The Silicon Owner is defined as a logical entity or entities allowed to sign code for execution, as well as to sign ownership management commands1. OpenTitan supports the following device life cycle states to manage the ownership state of the device:
- UNLOCKED_OWNERSHIP: The device is ready to be assigned to a new owner.
- LOCKED_OWNERSHIP: The device is assigned to an owner and in operational mode.
The following steps describe the ownership transfer process in detail.
- The current owner of the device wipes any secret information they may have on it, and boots the device with an "unlock ownership" boot service request and a signature authenticating the request.
At this point the device switches from a
LOCKED_OWNERSHIP
to anUNLOCKED_OWNERSHIP
state, and the current owner will now be referred to as the "previous owner".- The device attestation process will specify that the device is in an unlocked state rather than attesting to any specific owner. Key derivations will also correspond to the unlocked state rather than the previous owner.
- The previous owner's public keys are still stored after ownership is unlocked.
- The new owner creates a set of keys by any means they wish (doesn't have to be on an OpenTitan device).
These keys must include an RSA-3072 key pair for secure boot, an ECDSA-P256 key pair for unlocking ownership, and another ECDSA-P256 key pair for endorsing the next owner (see Owner Keys).
- The number of redundant keys stored is configurable up to around 2kiB of total key material. The new owner may choose, for example, to generate several RSA public/private key pairs.
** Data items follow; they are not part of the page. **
- FADH2 <=> FAD. FAD + NADPH + H+ <=> FADH2 + NADP+ (R09520, EC 1.5.1.30). Catalysed by biliverdin reductase / flavin reductase: 129235377.
- Phosphatidylinositol-3,4,5-trisphosphate <=> 1-Phosphatidyl-1D-myo-inositol 3,4-bisphosphate. Phosphatidylinositol-3,4,5-trisphosphate + H2O <=> 1-Phosphatidyl-1D-myo-inositol 3,4-bisphosphate + Orthophosphate (R09827, EC 3.1.3.36). Catalysed by inositol polyphosphate 5-phosphatase INPP5B/F: Ocrl; inositol polyphosphate 5-phosphatase INPP5E: INPP5E; synaptojanin: Synj.
- Leukotriene C4 <=> Leukotriene D4. Leukotriene C4 + H2O <=> Leukotriene D4 + L-Glutamate (R09875, EC 3.4.19.14). Catalysed by gamma-glutamyltranspeptidase / glutathione hydrolase / leukotriene-C4 hydrolase: 129239053.
- 2,3-Epoxymenaquinone <=> Menaquinol. 2,3-Epoxymenaquinone + Gla protein + H2O <=> Menaquinol + Gla protein precursor + CO2 + Oxygen (R09991, EC 4.1.1.90). Catalysed by vitamin K-dependent gamma-carboxylase: 129240713.
- 2,3-Epoxymenaquinone <=> Menaquinone. 2,3-Epoxymenaquinone + Dithiothreitol <=> Menaquinone + Oxidized dithiothreitol + H2O (R09992, EC 1.17.4.4). Catalysed by vitamin-K-epoxide reductase (warfarin-sensitive): Vkor.
- Very-long-chain (3R)-3-hydroxyacyl-CoA <=> Very-long-chain 3-oxoacyl-CoA. Very-long-chain (3R)-3-hydroxyacyl-CoA + NADP+ <=> Very-long-chain 3-oxoacyl-CoA + NADPH + H+ (R10826, EC 1.1.1.330). Catalysed by 17beta-estradiol 17-dehydrogenase / very-long-chain 3-oxoacyl-CoA reductase: spidey.
- 1-Phosphatidyl-1D-myo-inositol 3,5-bisphosphate <=> 1-Phosphatidyl-1D-myo-inositol 5-phosphate. 1-Phosphatidyl-1D-myo-inositol 3,5-bisphosphate + H2O <=> 1-Phosphatidyl-1D-myo-inositol 5-phosphate + Orthophosphate (R10928, EC 3.1.3.95). Catalysed by myotubularin-related protein 1/2: mtm (129248546); myotubularin-related protein 6/7/8: Mtmr6 (129243402); myotubularin-related protein 14: EDTP (129243830).
- (S)-2-Aminobutanoate <=> 2-Oxobutanoate. (S)-2-Aminobutanoate + 2-Oxoglutarate <=> 2-Oxobutanoate + L-Glutamate (R10991, EC 2.6.1.42). Catalysed by branched-chain amino acid aminotransferase: Bcat.
- (S)-2-Aminobutanoate <=> 2-Oxobutanoate. L-Alanine + 2-Oxobutanoate <=> Pyruvate + (S)-2-Aminobutanoate (R10992, EC 2.6.1.44). Catalysed by alanine-glyoxylate transaminase / (R)-3-amino-2-methylpropionate-pyruvate transaminase: 129240970.
- (S)-2-Aminobutanoate <=> gamma-L-Glutamyl-L-2-aminobutyrate. ATP + L-Glutamate + (S)-2-Aminobutanoate <=> ADP + Orthophosphate + gamma-L-Glutamyl-L-2-aminobutyrate (R10993, EC 6.3.2.2). Catalysed by glutamate---cysteine ligase catalytic subunit: Gclc; glutamate---cysteine ligase regulatory subunit: Gclm.
- gamma-L-Glutamyl-L-2-aminobutyrate <=> Ophthalmate. ATP + gamma-L-Glutamyl-L-2-aminobutyrate + Glycine <=> ADP + Orthophosphate + Ophthalmate (R10994, EC 6.3.2.3). Catalysed by glutathione synthase: 129236847.
- 1-Phosphatidyl-1D-myo-inositol 3,5-bisphosphate <=> 1-Phosphatidyl-1D-myo-inositol 3-phosphate. 1-Phosphatidyl-1D-myo-inositol 3,5-bisphosphate + H2O <=> 1-Phosphatidyl-1D-myo-inositol 3-phosphate + Orthophosphate (R12124, EC 3.1.3.-). Catalysed by phosphatidylinositol 3,5-bisphosphate 5-phosphatase: FIG4 (129248392).
- Polyprenol <=> Dolichol. Dolichol + NADP+ <=> Polyprenol + NADPH + H+ (R12299, EC 1.3.1.94). Catalysed by 3-oxo-5-alpha-steroid 4-dehydrogenase 3 / polyprenol reductase: 129249098.
- Dolichol <=> Dolichyl phosphate. CTP + Dolichol <=> CDP + Dolichyl phosphate (R01018, EC 2.7.1.108). Catalysed by dolichol kinase: Dolk (129245242).
- Dolichal <=> ditrans,polycis-Polyprenal. Dolichal + NADP+ <=> ditrans,polycis-Polyprenal + NADPH + H+ (R13444, EC 1.3.1.94). Catalysed by 3-oxo-5-alpha-steroid 4-dehydrogenase 3 / polyprenol reductase: 129249098.
- C22972 <=> C22966 + Hexadecanoic acid. C22972 + H2O <=> C22966 + Hexadecanoic acid (R12687, EC 3.-.-.-). Catalysed by GPI inositol-deacylase: 129238002.
- C22966 <=> C22967. C22966 + H2O <=> C22967 + Unsaturated fatty acid (R13395, EC 3.1.1.-). Catalysed by post-GPI attachment to proteins factor 3: PGAP3.
- Acyl-[acyl-carrier protein] + Malonyl-[acyl-carrier protein] <=> 3-Oxoacyl-[acyl-carrier protein] + CO2 + Acyl-carrier protein (R02768, EC 2.3.1.179). Catalysed by 3-oxoacyl-[acyl-carrier-protein] synthase II: 129253492.

[Other genes on the map]
- CYTB (79023098): cytochrome b [K00412]
- Cyt-c1 (129241083): ubiquinol-cytochrome c reductase cytochrome c1 subunit [K00413]
- UQCR-C2 (129240515): ubiquinol-cytochrome c reductase core subunit 2 [K00415]
- UQCR-11 (129253230): ubiquinol-cytochrome c reductase subunit 6 [K00416]
- UQCR-14 (129238964): ubiquinol-cytochrome c reductase subunit 7 [K00417]
- UQCR-Q (129240923): ubiquinol-cytochrome c reductase subunit 8 [K00418]
- ox (129246053): ubiquinol-cytochrome c reductase subunit 9 [K00419]
- UQCR-6.4 (129244936): ubiquinol-cytochrome c reductase subunit 10 [K00420]
- Hsepi (129244787): heparosan-N-sulfate-glucuronate 5-epimerase [K01793; EC 5.1.3.17]
- ATP8 (79023080): ATP synthase F0 subunit 8 [K02125]
- ATP6 (79023081): ATP synthase F0 subunit 6 [K02126]
- ATPsynB (129242619): F-type H+-transporting ATPase subunit b [K02127]
- ATPsynC (129251388): F-type H+-transporting ATPase subunit c [K02128]
- ATPsynE (129248699): F-type H+-transporting ATPase subunit e [K02129]
- ATPsynF (129245522): F-type H+-transporting ATPase subunit f [K02130]
- ATPsynCF6 (129236349): F-type H+-transporting ATPase subunit 6 [K02131]
- blw (129243952): F-type H+-transporting ATPase subunit alpha [K02132]
- 129244128: ATP synthase subunit beta, mitochondrial-like [K02133; EC 7.1.2.2]
- ATPsyndelta (129239379): F-type H+-transporting ATPase subunit delta [K02134]
- sun (129237880): F-type H+-transporting ATPase subunit epsilon [K02135]
- ATPsyngamma (129238894): F-type H+-transporting ATPase subunit gamma [K02136]
- ATPsynO (129235693): F-type H+-transporting ATPase subunit O [K02137]
- ATPsynD (129241745): F-type H+-transporting ATPase subunit d [K02138]
- ATPsynG (129249406): F-type H+-transporting ATPase subunit g [K02140]
- VhaSFD (129247294): V-type H+-transporting ATPase subunit H [K02144]
- 129247759: V-type proton ATPase catalytic subunit A [K02145; EC 7.1.2.2]
- 129248470: V-type proton ATPase catalytic subunit A-like [K02145; EC 7.1.2.2]
- VhaAC39-1 (129238772): V-type H+-transporting ATPase subunit d [K02146]
- Vha55 (129253232): V-type H+-transporting ATPase subunit B [K02147]
- Vha44 (129246426): V-type H+-transporting ATPase subunit C [K02148]
- Vha26 (129240052): V-type H+-transporting ATPase subunit E [K02150]
- Vha13 (129246983): V-type proton ATPase subunit G [K02152]
- 129243432: V-type proton ATPase 116 kDa subunit a 1-like [K02154]
- Vha16-1 (129244916): V-type H+-transporting ATPase 16kDa proteolipid subunit [K02155]
- COX1 (79023075): cytochrome c oxidase subunit I [K02256; EC 7.1.1.9]
- Cox11 (129241794): cytochrome c oxidase assembly protein COX11, mitochondrial [K02258]
- Cox17 (129238952): cytochrome c oxidase copper chaperone [K02260]
- COX2 (79023077): cytochrome c oxidase subunit II [K02261]
- COX3 (79023082): cytochrome c oxidase subunit III [K02262]
- COX4 (129248516): cytochrome c oxidase subunit 4 isoform 1, mitochondrial [K02263]
- 129235614: cytochrome c oxidase subunit 5A, mitochondrial-like [K02264]
- 129236119: cytochrome c oxidase subunit 5A, mitochondrial-like [K02264]
- 129247791: cytochrome c oxidase subunit 5B, mitochondrial-like [K02265]
- 129237457: cytochrome c oxidase subunit 6b [K02267]
- 129246186: cytochrome c oxidase subunit 7c [K02272]
- COX8 (129240790): cytochrome c oxidase subunit 8 [K02273]
- Oscillin (129248130): glucosamine-6-phosphate deaminase [K02564; EC 3.5.99.6]
- sfl (129240200): heparan sulfate N-deacetylase/N-sulfotransferase NDST2 [K02577; EC 3.5.1.-, 2.8.2.8]
- 129240662: MFS transporter, PAT family, solute carrier family 33 (acetyl-CoA transportor), member 1 [K03372; EC 2.3.1.-]
- VhaPPA1-1 (129253209): V-type H+-transporting ATPase 21kDa proteolipid subunit [K03661]
- ND-18 (129239628): NADH dehydrogenase (ubiquinone) Fe-S protein 4 [K03937]
- ND-15 (129249196): NADH dehydrogenase (ubiquinone) Fe-S protein 5 [K03938]
- ND-MWFE (129243464): NADH dehydrogenase (ubiquinone) 1 alpha subcomplex subunit 1 [K03945]
- ND-B8 (129248644): NADH dehydrogenase (ubiquinone) 1 alpha subcomplex subunit 2 [K03946]
- ND-MLRQ (129235550): NADH dehydrogenase (ubiquinone) 1 alpha subcomplex subunit 4 [K03948]
- ND-13B (129239059): NADH dehydrogenase (ubiquinone) 1 alpha subcomplex subunit 5 [K03949]
- ND-B14 (129245663): NADH dehydrogenase (ubiquinone) 1 alpha subcomplex subunit 6 [K03950]
- ND-B14.5A (129239580): NADH dehydrogenase (ubiquinone) 1 alpha subcomplex subunit 7 [K03951]
- ND-19 (129244605): NADH dehydrogenase (ubiquinone) 1 alpha subcomplex subunit 8 [K03952]
- ND-39 (129241762): NADH dehydrogenase (ubiquinone) 1 alpha subcomplex subunit 9 [K03953]
- ND-42 (129238817): NADH dehydrogenase (ubiquinone) 1 alpha subcomplex subunit 10 [K03954]
- ND-ACP (129241493): NADH dehydrogenase (ubiquinone) 1 alpha/beta subcomplex 1, acyl-carrier protein [K03955]
- ND-B14.7 (129244679): NADH dehydrogenase (ubiquinone) 1 alpha subcomplex subunit 11 [K03956]
- ND-MNLL (129237803): NADH dehydrogenase (ubiquinone) 1 beta subcomplex subunit 1 [K03957]
- 129249499: NADH dehydrogenase (ubiquinone) 1 beta subcomplex subunit 2 [K03958]
- ND-B12 (129245565): NADH dehydrogenase (ubiquinone) 1 beta subcomplex subunit 3 [K03959]
- ND-B15 (129245970): NADH dehydrogenase (ubiquinone) 1 beta subcomplex subunit 4 [K03960]
- ND-SGDH (129240175): NADH dehydrogenase (ubiquinone) 1 beta subcomplex subunit 5 [K03961]
- ND-B17 (129249488): NADH dehydrogenase (ubiquinone) 1 beta subcomplex subunit 6 [K03962]
- ND-B18 (129237397): NADH dehydrogenase (ubiquinone) 1 beta subcomplex subunit 7 [K03963]
- ND-ASHI (129237605): NADH dehydrogenase (ubiquinone) 1 beta subcomplex subunit 8 [K03964]
- ND-B22 (129247647): NADH dehydrogenase (ubiquinone) 1 beta subcomplex subunit 9 [K03965]
- ND-PDSW (129247670): NADH dehydrogenase (ubiquinone) 1 beta subcomplex subunit 10 [K03966]
- ND-B14.5B (129249313): NADH dehydrogenase (ubiquinone) 1 subunit C2 [K03968]
- GAA1 (129237028): GPI-anchor transamidase subunit GAA1 [K05289]
- PIG-K (129237490): GPI-anchor transamidase subunit K [K05290]
- PIG-T (129238845): GPI-anchor transamidase subunit T [K05292]
- PIG-U (129249062): GPI-anchor transamidase subunit U [K05293]
- 129247961: cytochrome c-like [K08738]
- Cyt-c-p (129248469): cytochrome c-2 [K08738]
- NP15.6 (129241488): NADH dehydrogenase (ubiquinone) 1 beta subcomplex subunit 11 [K11351]
- ND-B17.2 (129248227): NADH dehydrogenase (ubiquinone) 1 alpha subcomplex subunit 12 [K11352]
- ND-B16.6 (129238514): NADH dehydrogenase (ubiquinone) 1 alpha subcomplex subunit 13 [K11353]
- 129235703: cytochrome P450 family 307 subfamily A [K14939]
- Pfrx (129239541): 6-phosphofructo-2-kinase / fructose-2,6-biphosphatase 2 [K19029; EC 2.7.1.105, 3.1.3.46]
- Tdc2 (129245625): tyrosine decarboxylase [K22329; EC 4.1.1.25]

- The new owner gives their public keys to the previous owner (which may be the manufacturer), who endorses them with a cryptographic signature. The Silicon Creator can also endorse new owners, although this will not happen often in practice. The endorser then creates an "ownership transfer payload", which includes the new owner’s public keys and their own ECDSA-P256 signature to authenticate the keys.
- The device should now be booted with a "transfer ownership" boot service request and with the ownership transfer payload to a special region of memory.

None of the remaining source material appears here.